What you are asked to do.
Take the data below and copy exactly the lines starting at the one with "274. Homoisocitrate <->" and finishing at the one with "275. NAD+ +", both included.
--- Dataset records Enclosed Below ---
Enzyme: UBE2E3
Organism: Homo sapiens
Modification: sumoylation
Protein name: Ubiquitin-conjugating enzyme E2 E3

Substrates and sites (the sources may list a subunit or partner of the modifying enzyme):
- NFKBIA: Lys21 [SIGNOR; PMID 10582246]
Regulated operon: gsiB
Organism: Bacillus subtilis 168
Source: DBTBS 4.1

Genes
Genes Synonyms Direction Genome position Function COG ID
gsiB
+ 494506..494877 COG3729R

Operon evidence: hybrid formation with RNA probes
Reference: Mueller JP, et al. (1992)

Promoters

Binding factor Regulation Location Absolute position Binding seq.(cis-element) Experimental evidence
SigB Promoter -38:+4 494441..494482 TGTTTGTTTAAAAGAATTGTGAGCGGGAATACAACAACCAAC Maul B, et al. (1995): HB PE DB
Mueller JP, et al. (1992): PE RG NB
Voelker U, et al. (1994): 2D PAGE, HB

Terminator

Terminator sequence Absolute position Position from stop codon Free energy [kcal/mol] Downstream of
AAAAAGCGATCCGGCACATCAGCTGGATCGCTTTTTTTTGGAATCT
     >>>>>>>>>>      <<<<<<<<<<
494915..494940
38..63
-20.7
gsiB
269. ATP + 2-Deoxy-5-keto-D-gluconic acid <-> ADP + 2-Deoxy-5-keto-D-gluconic acid 6-phosphate
270. Phenanthrene-1,2-oxide <-> 1-Phenanthrol
271. H+ + 3-Dehydro-L-gulonate 6-phosphate <-> CO2 + L-Xylulose 5-phosphate
   3-dehydro-L-gulonate-6-phosphate decarboxylase (EC 4.1.1.85): Escherichia coli ulaD (P39304)
272. HCl + 1,2,4-Trichlorobenzene <-> 1,3,4,6-Tetrachloro-1,4-cyclohexadiene
273. 1,2,4-Trichlorobenzene <-> 1,4-Dichlorobenzene
274. Homoisocitrate <-> H2O + But-1-ene-1,2,4-tricarboxylate
   homoaconitate hydratase (EC 4.2.1.36): Methanocaldococcus jannaschii hacA (Q58409), hacB (Q58667); Thermus thermophilus hacB (Q9ZND9), hacA (Q9ZNE0)
275. NAD+ + Homoisocitrate <-> NADH + H+ + CO2 + 2-Oxoadipate
   homoisocitrate dehydrogenase (EC 1.1.1.87): Thermus thermophilus
   isocitrate dehydrogenase (NADP+) (EC 1.1.1.42): Thermus thermophilus
276. Ethanol + NADP+ <-> H+ + NADPH + Acetaldehyde
   alcohol dehydrogenase (NADP+) (EC 1.1.1.2): Rana perezi ADH8 (O57380); Saccharomyces cerevisiae; Sus scrofa AKR1A1 (P50578)
   carbonyl reductase (NADPH) (EC 1.1.1.184): Cavia porcellus
   alcohol dehydrogenase (EC 1.1.1.1): Cupriavidus necator; Kluyveromyces lactis ADH3 (P49384); Pyrococcus furiosus adhA (O73949)
277. NAD+ + Ethanol <-> NADH + H+ + Acetaldehyde
   alcohol dehydrogenase (EC 1.1.1.1): Acetobacter pasteurianus; Coturnix coturnix japonica ADH1 (P19631); Cupriavidus necator; Danio rerio adh8a (Q6P0S5); Desulfovibrio gigas Q9R593; Drosophila lebanonensis Adh (P10807); Drosophila melanogaster Adh (P00334); Equus caballus P00327, P00328; Homo sapiens ADH1B (P00325), ADH1C (P00326), ADH1A (P07327), ADH4 (P08319), ADH5 (P11766); Kluyveromyces lactis ADH3 (P49384); Lactococcus lactis subsp. cremoris; Lactococcus lactis subsp. lactis; Macaca mulatta ADH1A (P28469); Mesocricetus auratus; Moraxella sp. P81786; Mus musculus Adh1 (P00329), Adh4 (Q9QYY9); Phaseolus vulgaris; Rattus norvegicus Adh5 (P12711); Saccharomyces cerevisiae ADH1 (P00330), ADH4 (P10127), ADH5 (P38113); Saimiri sciureus; Struthio camelus ADH4 (P80468); Sulfolobus solfataricus adh (P39462); Zea mays
   carbonyl reductase (NADPH) (EC 1.1.1.184): Cavia porcellus
   S-(hydroxymethyl)glutathione dehydrogenase (EC 1.1.1.284): Homo sapiens ADH5 (P11766)
   methanol dehydrogenase (EC 1.1.1.244): Bacillus methanolicus mdh (P31005), act (Q8KP10)
   activators (+): Mg2+; Octanoate
   inhibitors (-): 1,10-Phenanthroline; 2-Chloroethanol; 3-Acetylpyridine-adenine dinucleotide; 5alpha-Androstane-17beta-ol-3-one; ADP; ADPribose; AMP; ATP; Biochanin; Daidzein; Fomepizole; Genistein; Isobutyramide; Octanoate; Pyrazole; Testosterone; Tetramethylen sulfoxide; Tetramethylene sulfoxid; Trifluoroethanol; o-Phenantroline
   cofactors: Mg2+; Zn2+
278. O2 + 3,4-Dihydroxyphenylacetate <-> 2-Hydroxy-5-carboxymethylmuconate semialdehyde
   3,4-dihydroxyphenylacetate 2,3-dioxygenase (EC 1.13.11.15): Brevibacterium fuscum Q45135
279. NAD+ + 3-Methylbenzyl alcohol <-> NADH + H+ + 3-Methylbenzaldehyde
   aldehyde reductase (EC 1.1.1.21): Candida tenuis
280. 5-Aminolevulinate <-> (S)-4-Amino-5-oxopentanoate
281. 2 5-Aminolevulinate <-> 2 H2O + Porphobilinogen
   porphobilinogen synthase (EC 4.2.1.24): Escherichia coli hemB (P0ACB2)
   cofactors: Zn2+
282. H2O + Dihydrocoumarin <-> 3-(2-Hydroxyphenyl)propanoate
283. NAD+ + cis-1,2-Dihydroxy-1,2-dihydro-7-hydroxymethylnaphthalene <-> NADH + H+ + 1,2-Dihydroxy-7-hydroxymethylnaphthalene
284. H2O + cis-3-Chloroacrylic acid <-> 3-Oxopropanoate + HCl
   In C-halide compounds (EC 3.8.1): Coryneform bacterium cis-caaD (Q6VPE5)
285. NAD+ + cis-1,2-Dihydroxy-1,2-dihydro-8-methylnaphthalene <-> NADH + H+ + 1,2-Dihydroxy-8-methylnaphthalene
286. Succinate + Ubiquinone <-> Fumarate + Ubiquinol
   succinate dehydrogenase (ubiquinone) (EC 1.3.5.1): Escherichia coli Q1REK2
   inhibitors (-): Malonate; Oxaloacetate
287. H2O + epsilon-Caprolactam <-> 6-Aminohexanoate
288. NAD+ + cis-1,2-Dihydro-3-ethylcatechol <-> NADH + H+ + 3-Ethylcatechol
289. 3,4-Dihydroxyphthalate <-> CO2 + 3,4-Dihydroxybenzoate
290. ATP + Coenzyme A + 2,4-Dichlorobenzoate <-> Diphosphate + AMP + 2,4-Dichlorobenzoyl-CoA
291. 4 H2O + O2 + 4 Sulfur <-> 2 H+ + 2 Hydrogen sulfide + 2 HSO3-
292. ATP + D-Glycerate <-> 2-Phospho-D-glycerate + ADP
   glycerate 2-kinase (EC 2.7.1.165): Escherichia coli garK (P23524); Picrophilus torridus gck (Q6KZ25)
   Phosphotransferases with an alcohol group as acceptor (EC 2.7.1): Thermotoga maritima
   cofactors: Mg2+
293. NAD+ + D-Glycerate <-> NADH + H+ + 3-Hydroxypyruvate
   L-lactate dehydrogenase (EC 1.1.1.27): Geobacillus stearothermophilus ldh (P00344)
   hydroxypyruvate reductase (EC 1.1.1.81): Bos taurus; Rattus norvegicus Grhpr (B0BN46)
   inhibitors (-): NADP+
294. NAD+ + cis-1,2-Dihydrobenzene-1,2-diol <-> NADH + H+ + Catechol
295. Lactoyl-CoA <-> H2O + Acryloyl-CoA
296. Acetate + Lactoyl-CoA <-> Acetyl-CoA + L-Lactate
297. NAD+ + Benzyl alcohol <-> NADH + H+ + Benzaldehyde
   alcohol dehydrogenase (EC 1.1.1.1): Brevibacterium sp.; Coturnix coturnix japonica ADH1 (P19631); Homo sapiens ADH1B (P00325), ADH1C (P00326), ADH1A (P07327), ADH4 (P08319), ADH5 (P11766); Macaca mulatta ADH1A (P28469); Rattus norvegicus Adh1 (P06757), Adh5 (P12711); Sulfolobus solfataricus adh (P39462)
   aryl-alcohol dehydrogenase (EC 1.1.1.90): Lactobacillus plantarum lp_3054 (F9USH4)
   cofactors: Zn2+
298. H+ + NADPH + O2 + 3-Hydroxyphenylacetate <-> H2O + NADP+ + Homogentisate
299. 1,1,1-Trichloro-2,2-bis(4-chlorophenyl)ethane <-> HCl + 1,1-Dichloro-2,2-bis(4-chlorophenyl)ethylene
300. L-threo-3-Methylaspartate <-> L-Glutamate
   methylaspartate mutase (EC 5.4.99.1): Clostridium cochlearium glmE (P80077), glmS (P80078); Clostridium tetanomorphum glmS (Q05488), glmE (Q05509)
   cofactors: 5'-Deoxyadenosine; Cob(II)alamin; Coenzyme B12; Methylcobalamin
301. L-threo-3-Methylaspartate <-> NH3 + Mesaconate
302. NAD+ + Epiandrosterone <-> NADH + H+ + 5alpha-Androstane-3,17-dione
   3alpha-hydroxysteroid 3-dehydrogenase (EC 1.1.1.357): Homo sapiens AKR1C2 (P52895)
   3alpha-hydroxysteroid dehydrogenase (B-specific) (EC 1.1.1.50): Comamonas testosteroni hsdA (P80702)
303. Coenzyme M 7-mercaptoheptanoylthreonine-phosphate heterodisulfide + Dihydromethanophenazine <-> N-(7-Mercaptoheptanoyl)threonine O3-phosphate + 2-Mercaptoethanesulfonate + Methanophenazine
--- End of Enclosed Dataset records ---
Exercise solution.
274. Homoisocitrate <-> H2O + But-1-ene-1,2,4-tricarboxylate
   homoaconitate hydratase (EC 4.2.1.36): Methanocaldococcus jannaschii hacA (Q58409), hacB (Q58667); Thermus thermophilus hacB (Q9ZND9), hacA (Q9ZNE0)
275. NAD+ + Homoisocitrate <-> NADH + H+ + CO2 + 2-Oxoadipate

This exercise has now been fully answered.